Before examining the extent to which this Declaration constituted a repudiation of Catholic teaching on the authority of the State, it is necessary to have a clear grasp of the content of this teaching. The doctrine of the Popes on the authority of the State is clear and self-evident to those with a proper understanding of the Creator-creature relationship, which is fundamental to a well-ordered society.
THE CHURCH AND DEMOCRACY
A state is composed of two elements: the government, or those who govern, and the governed, authority being vested in those who govern. The Church is not committed to any particular form of government, and despite the tendency of Popes to refer to “princes” in their encyclicals, they were in no way opposed to democracy, if all that is meant by this term is that those who govern are chosen by a vote [based on either limited or universal suffrage]. What the Popes maintain, logically and uncompromisingly, is that the source of authority is precisely the same in an absolute monarchy, such as that of Louis XIV in 18th-century France, as in a country where the government is chosen in a democratic election in which every citizen has the right to vote, such as the United States today. In either situation papal teaching on the source of authority is clear and has already been stated: Omnis potestas a Deo. —– “All authority comes from God.” Pope Leo XIII explained in his encyclical Immortale Dei that:
Every civilized community must have a ruling authority, and this authority, no less than society itself, has its source in nature, and has, consequently, God for its author. Hence it follows that all public power must proceed from God. FOR GOD ALONE IS THE TRUE AND SUPREME LORD OF THE WORLD. Everything without exception must be subject to Him, and must serve Him, so that whosoever holds the right to govern, holds it from one sole and single source, namely, God, the Sovereign Ruler of all. “There is no power but from God.” [Rom. 13:1].
“There is no power but from God.” This quotation from Romans 13: 1 states all that needs to be stated concerning the source of authority. Because those who govern derive their authority from God, and govern as His legates, and not as holding their authority from the people, no government can have a true right to enact any legislation contrary to the law of God, even if such legislation is the manifest wish of the majority of the people. The Church is totally opposed to any concept of democracy in which authority is said to reside in the people and in which those who govern are said to receive their authority from the people. Pope Leo XIII insisted in lmmortale Dei that:
In a society grounded upon such maxims, all government is nothing more nor less than the will of the people; and the people, being under the power of itself alone, is alone its own ruler . . .The authority of God is passed over in silence, just as if there were no God; or as if He cared nothing for human society; or as if men, in their individual capacity or bound together in social relations, owed nothing to God; or as if there could be a government of which the whole origin and power and authority did not reside in God Himself: Thus, as is evident, a state becomes nothing but a multitude, which is its own master and ruler.
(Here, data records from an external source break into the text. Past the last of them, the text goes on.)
10561. YDR057W_degradation_misfolding_c
   YDR057W_misfolding => YDR057W_subunit  (cytoplasm)

10562. r_YDR057W_subunit_degradation
   677 H2O + 677 ATP + YDR057W_subunit => 677 H+ + 677 phosphate + 50 L-glutamate + 13 L-methionine + 22 L-alanine + 19 L-glutamine + 677 ADP + 37 L-aspartate + 29 L-glycine + 19 L-arginine + 46 L-asparagine + 38 L-serine + 9 L-cysteine + 8 L-histidine + 43 L-isoleucine + 14 L-proline + 31 L-threonine + 5 L-tryptophan + 18 L-tyrosine + 45 L-leucine + 26 L-lysine + 21 L-phenylalanine + 29 L-valine  (cytoplasm)

10563. YDR057W DSB M8 GLNG Golgi N linked glycosylation I sec Och1p complex
   3 GDP-alpha-D-mannose + YDR057W_DSB_M8 => 3 GDP + YDR057W_DSB_M8_GNG_G1  (Golgi)

10564. YDR057W DSB M8 GLNG Golgi N linked glycosylation II sec MPOLI complex
   27 GDP-alpha-D-mannose + YDR057W_DSB_M8_GNG_G1 => 27 GDP + YDR057W_DSB_M8_GNG_G2  (Golgi)

10565. YDR057W DSB M8 GLNG Golgi N linked glycosylation III sec MPoLII complex
   90 GDP-alpha-D-mannose + YDR057W_DSB_M8_GNG_G2 => 90 GDP + YDR057W_DSB_M8_GNG_G3  (Golgi)

10566. YDR057W DSB M8 GLNG Golgi N linked glycosylation II sec Mnn1p Mnn2p Mnn5p complex
   3 GDP-alpha-D-mannose + YDR057W_DSB_M8_GNG_G3 => 3 GDP + YDR057W_DSB_M8_GNG_G4  (Golgi)

10567. YDR057W_DSB_M8_GNG_G4 Mature
   YDR057W_DSB_M8_GNG_G4 => YDR057W_DSB_M8_GNG_G4_mature  (Golgi)

10568. YDR086C ERAD misfold sec Kar2p complex
   2 H2O + 2 ATP + YDR086C => 2 H+ + 2 phosphate + 2 ADP + YDR086C_misf  (endoplasmic reticulum)

10569. YDR086C_ERAD2B
   YDR086C_misf => YDR086C_misf_G1  (endoplasmic reticulum)

10570. YDR086C_ER no real function3
   YDR086C_misf_G1 => YDR086C_misf_G2  (endoplasmic reticulum)

10571. YDR086C_ER no real function4
   YDR086C_misf_G2 => YDR086C_misf_G3  (endoplasmic reticulum)

10572. YDR086C_GPImisfoldII
   YDR086C_misf_G3 => YDR086C_misf_G4  (endoplasmic reticulum)

10573. YDR086C sec Cue1p Ubc6p Ubc7p Hrd1p Hrd3p Der1p complex
   YDR086C_misf_G4 => YDR086C_misf_G5  (endoplasmic reticulum)

10574. YDR086C_ERADM2_sec_Cue1p_Ubc6p_Ubc7p_Doa10p_complex
   YDR086C_misf_G4 => YDR086C_misf_G5  (endoplasmic reticulum)

10575. YDR086C_cycle_accumulation
   YDR086C_misf => YDR086C_misf2  (endoplasmic reticulum)

10576. YDR086C cycle accumulation sec acc kar2p complex
   20 H2O + 20 ATP + YDR086C_misf2 => 20 H+ + 20 phosphate + 20 ADP + YDR086C_misfolding_acc  (endoplasmic reticulum)

10577. YDR086C ERAD sec Dsk2p Rad23p Uba1p complex
   YDR086C_misf_G6 => YDR086C_misfolding  (cytoplasm)

10578. YDR086C_degradation_misfolding_c
   YDR086C_misfolding => YDR086C_subunit  (cytoplasm)

10579. r_YDR086C_subunit_degradation
   104 H2O + 104 ATP + YDR086C_subunit => 104 H+ + 104 phosphate + 8 L-glutamate + 2 L-methionine + 7 L-alanine + 3 L-glutamine + 104 ADP + L-aspartate + 6 L-glycine + 3 L-arginine + 2 L-asparagine + 2 L-serine + L-cysteine + L-histidine + 10 L-isoleucine + 3 L-proline + 2 L-threonine + 3 L-tyrosine + 4 L-leucine + 11 L-lysine + 3 L-phenylalanine + 9 L-valine  (cytoplasm)

10580. YDR086C_COPII_TransM_ERGL1B_sec_Sec12p_Sar1p_Sec23p_Sec24p_Bet1p_Bos1p_complex Pre budding complex forming for soluble proteins
   H2O + GTP + YDR086C => H+ + phosphate + GDP + YDR086C_COP_coated  (endoplasmic reticulum)

10581. YDR086C Mature
   YDR086C => YDR086C_mature  (Golgi)

10582. YDR238C ERAD misfold sec Kar2p complex
   24 H2O + 24 ATP + YDR238C => 24 H+ + 24 phosphate + 24 ADP + YDR238C_misf  (endoplasmic reticulum)

10583. YDR238C_ERAD2B
   YDR238C_misf => YDR238C_misf_G1  (endoplasmic reticulum)

10584. YDR238C_ER no real function3
   YDR238C_misf_G1 => YDR238C_misf_G2  (endoplasmic reticulum)

10585. YDR238C_ER no real function4
   YDR238C_misf_G2 => YDR238C_misf_G3  (endoplasmic reticulum)

10586. YDR238C_GPImisfoldII
   YDR238C_misf_G3 => YDR238C_misf_G4  (endoplasmic reticulum)

10587. YDR238C_Survaliancecplx formation of misfoled protein_Yos9p_Hrd3p_Hrd1p_Usa1p_Der1p
   YDR238C_misf_G4 => YDR238C_misf_G5  (endoplasmic reticulum)

10588. YDR238C_cycle_accumulation
   YDR238C_misf => YDR238C_misf2  (endoplasmic reticulum)

10589. YDR238C cycle accumulation sec acc kar2p complex
   240 H2O + 240 ATP + YDR238C_misf2 => 240 H+ + 240 phosphate + 240 ADP + YDR238C_misfolding_acc  (endoplasmic reticulum)

10590. YDR238C ERAD sec Dsk2p Rad23p Uba1p complex
   YDR238C_misf_G6 => YDR238C_misfolding  (cytoplasm)

10591. YDR238C_degradation_misfolding_c
   YDR238C_misfolding => YDR238C_subunit  (cytoplasm)

10592. r_YDR238C_subunit_degradation
   1264 H2O + 1264 ATP + YDR238C_subunit => 1264 H+ + 1264 phosphate + 73 L-glutamate + 21 L-methionine + 76 L-alanine + 34 L-glutamine + 1264 ADP + 63 L-aspartate + 33 L-glycine + 37 L-arginine + 53 L-asparagine + 65 L-serine + 10 L-cysteine + 20 L-histidine + 76 L-isoleucine + 33 L-proline + 56 L-threonine + 5 L-tryptophan + 23 L-tyrosine + 112 L-leucine + 74 L-lysine + 33 L-phenylalanine + 77 L-valine  (cytoplasm)

10593. YDR238C_s_COPII_normal_ERGL1A_sec_Sec12p_Sar1p_Sec23p_Sec24p_Erv29p_Bet1p_Bos1p_complex Pre budding complex forming for soluble proteins
   H2O + GTP + YDR238C => H+ + phosphate + GDP + YDR238C_COP_coated  (endoplasmic reticulum)

10594. YDR238C Mature
   YDR238C => YDR238C_mature  (Golgi)

10595. YDR238C mature transportFromGolgiToOthercompartment
   YDR238C_mature => YDR238C_folding  (Golgi)

10596. YDR245W ERAD misfold sec Kar2p complex
   10 H2O + 10 ATP + YDR245W => 10 H+ + 10 phosphate + 10 ADP + YDR245W_misf  (endoplasmic reticulum)

10597. YDR245W_ERAD2B
   YDR245W_misf => YDR245W_misf_G1  (endoplasmic reticulum)

10598. YDR245W_ER no real function3
   YDR245W_misf_G1 => YDR245W_misf_G2  (endoplasmic reticulum)

10599. YDR245W_ER no real function4
   YDR245W_misf_G2 => YDR245W_misf_G3  (endoplasmic reticulum)

10600. YDR245W_GPImisfoldII
   YDR245W_misf_G3 => YDR245W_misf_G4  (endoplasmic reticulum)

10601. YDR245W sec Cue1p Ubc6p Ubc7p Hrd1p Hrd3p Der1p complex
   YDR245W_misf_G4 => YDR245W_misf_G5  (endoplasmic reticulum)

10602. YDR245W_ERADM2_sec_Cue1p_Ubc6p_Ubc7p_Doa10p_complex
   YDR245W_misf_G4 => YDR245W_misf_G5  (endoplasmic reticulum)

10603. YDR245W_cycle_accumulation
   YDR245W_misf => YDR245W_misf2  (endoplasmic reticulum)

10604. YDR245W cycle accumulation sec acc kar2p complex
   100 H2O + 100 ATP + YDR245W_misf2 => 100 H+ + 100 phosphate + 100 ADP + YDR245W_misfolding_acc  (endoplasmic reticulum)

10605. YDR245W ERAD sec Dsk2p Rad23p Uba1p complex
   YDR245W_misf_G6 => YDR245W_misfolding  (cytoplasm)

10606. YDR245W_degradation_misfolding_c
   YDR245W_misfolding => YDR245W_subunit  (cytoplasm)

10607. r_YDR245W_subunit_degradation
   483 H2O + 483 ATP + YDR245W_subunit => 483 H+ + 483 phosphate + 29 L-glutamate + 10 L-methionine + 15 L-alanine + 10 L-glutamine + 483 ADP + 20 L-aspartate + 19 L-glycine + 26 L-arginine + 20 L-asparagine + 33 L-serine + 5 L-cysteine + 6 L-histidine + 23 L-isoleucine + 14 L-proline + 16 L-threonine + 18 L-tryptophan + 18 L-tyrosine + 37 L-leucine + 25 L-lysine + 20 L-phenylalanine + 9 L-valine  (cytoplasm)

10608. YDR245W_COPII_TransM_ERGL1B_sec_Sec12p_Sar1p_Sec23p_Sec24p_Bet1p_Bos1p_complex Pre budding complex forming for soluble proteins
   H2O + GTP + YDR245W => H+ + phosphate + GDP + YDR245W_COP_coated  (endoplasmic reticulum)

10609. YDR245W Mature
   YDR245W => YDR245W_mature  (Golgi)

10610. YDR246W ERAD misfold sec Kar2p complex
   6 H2O + 6 ATP + YDR246W => 6 H+ + 6 phosphate + 6 ADP + YDR246W_misf  (endoplasmic reticulum)

10611. YDR246W_ERAD2B
   YDR246W_misf => YDR246W_misf_G1  (endoplasmic reticulum)

10612. YDR246W_ER no real function3
   YDR246W_misf_G1 => YDR246W_misf_G2  (endoplasmic reticulum)

10613. YDR246W_ER no real function4
   YDR246W_misf_G2 => YDR246W_misf_G3  (endoplasmic reticulum)

10614. YDR246W_GPImisfoldII
   YDR246W_misf_G3 => YDR246W_misf_G4  (endoplasmic reticulum)

10615. YDR246W_Survaliancecplx formation of misfoled protein_Yos9p_Hrd3p_Hrd1p_Usa1p_Der1p
   YDR246W_misf_G4 => YDR246W_misf_G5  (endoplasmic reticulum)

10616. YDR246W_cycle_accumulation
   YDR246W_misf => YDR246W_misf2  (endoplasmic reticulum)

10617. YDR246W cycle accumulation sec acc kar2p complex
   60 H2O + 60 ATP + YDR246W_misf2 => 60 H+ + 60 phosphate + 60 ADP + YDR246W_misfolding_acc  (endoplasmic reticulum)

10618. YDR246W ERAD sec Dsk2p Rad23p Uba1p complex
   YDR246W_misf_G6 => YDR246W_misfolding  (cytoplasm)

10619. YDR246W_degradation_misfolding_c
   YDR246W_misfolding => YDR246W_subunit  (cytoplasm)

10620. r_YDR246W_subunit_degradation
   284 H2O + 284 ATP + YDR246W_subunit => 284 H+ + 284 phosphate + 9 L-glutamate + 9 L-methionine + 9 L-alanine + 13 L-glutamine + 284 ADP + 11 L-aspartate + 11 L-glycine + 8 L-arginine + 20 L-asparagine + 18 L-serine + 2 L-cysteine + 2 L-histidine + 15 L-isoleucine + 10 L-proline + 18 L-threonine + L-tryptophan + 9 L-tyrosine + 19 L-leucine + 16 L-lysine + 11 L-phenylalanine + 9 L-valine  (cytoplasm)

10621. YDR246W_s_COPII_normal_ERGL1A_sec_Sec12p_Sar1p_Sec23p_Sec24p_Erv29p_Bet1p_Bos1p_complex Pre budding complex forming for soluble proteins
   H2O + GTP + YDR246W => H+ + phosphate + GDP + YDR246W_COP_coated  (endoplasmic reticulum)

10622. YDR246W Mature
   YDR246W => YDR246W_mature  (Golgi)

10623. YDR246W mature transportFromGolgiToOthercompartment
   YDR246W_mature => YDR246W_folding  (Golgi)

10624. YDR292C ERAD misfold sec Kar2p complex
   16 H2O + 16 ATP + YDR292C => 16 H+ + 16 phosphate + 16 ADP + YDR292C_misf  (endoplasmic reticulum)

10625. YDR292C_ERAD2B
   YDR292C_misf => YDR292C_misf_G1  (endoplasmic reticulum)

10626. YDR292C_ER no real function3
   YDR292C_misf_G1 => YDR292C_misf_G2  (endoplasmic reticulum)

10627. YDR292C_ER no real function4
   YDR292C_misf_G2 => YDR292C_misf_G3  (endoplasmic reticulum)

10628. YDR292C_GPImisfoldII
   YDR292C_misf_G3 => YDR292C_misf_G4  (endoplasmic reticulum)

10629. YDR292C_Survaliancecplx formation of misfoled protein_Yos9p_Hrd3p_Hrd1p_Usa1p_Der1p
   YDR292C_misf_G4 => YDR292C_misf_G5  (endoplasmic reticulum)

1. T. Molnar, Christian Humanism [Chicago, 1978], p. 29.
Part Three
THE DECLARATION OF THE RIGHTS OF MAN
Few English-speaking Catholics are familiar with the French Revolution’s Declaration of the Rights of Man or with its background. The Rights of Man were discussed by the French National Assembly during the meetings of August, 1789 and adopted in October of the same year. Some of the articles are not simply acceptable but actually commendable, e.g., Article 7, concerning the detention of citizens; Article 8, stating that laws cannot have a retroactive effect; and Article 9, concerning those who have been arrested but whose guilt has not been proven. Other articles are ambiguous. But some others are positively incompatible with Catholicism, particularly Article 6, which begins by stating that the law is the expression of the general will. This is a complete negation of the teaching of the Church that all authority comes from God. Pope Pius VI had no hesitation in condemning the Declaration as “contrary to religion and to society.” [2] Acceptance of the Declaration of the Rights of Man rules out the possibility of a Catholic state and the social reign of Christ the King. This is hardly surprising in view of the Masonic origin of the Declaration. Father Denis Fahey wrote:
That the preparation and the triumph of the French Revolution were the work of Freemasonry does not need proof since the Masons themselves boast of it. Accordingly, The Declaration of the Rights of Man is a Masonic production. [3]
Father Fahey quoted in support of this contention a statement by Monsieur Bonnet, the orator at the Grand Orient Assembly in 1904:
Freemasonry had the supreme honor of giving to humanity the chart which it had lovingly elaborated. It was our Brother, de la Fayette, who first presented the project of a declaration of the natural rights of the man and the citizen living in society, to be the first chapter of the Constitution. On 25 August 1789 the Constituent Assembly, of which more than 300 members were Masons, definitively adopted, almost word for word, in the form determined upon in the Lodges, the text of the immortal Declaration of the Rights of Man. [4]
Father Fahey summarized the Declaration as a formal renunciation of allegiance to Christ the King, of the supernatural life, and of membership in Christ’s Mystical Body. He continued:
The French State thereby officially declared that it no longer acknowledged any duty to God through Our Lord Jesus Christ, and no longer recognized the dignity of membership of Christ in its citizens. It thus inaugurated the attack on the organization of society under Christ the King which has continued down to the present day. [5]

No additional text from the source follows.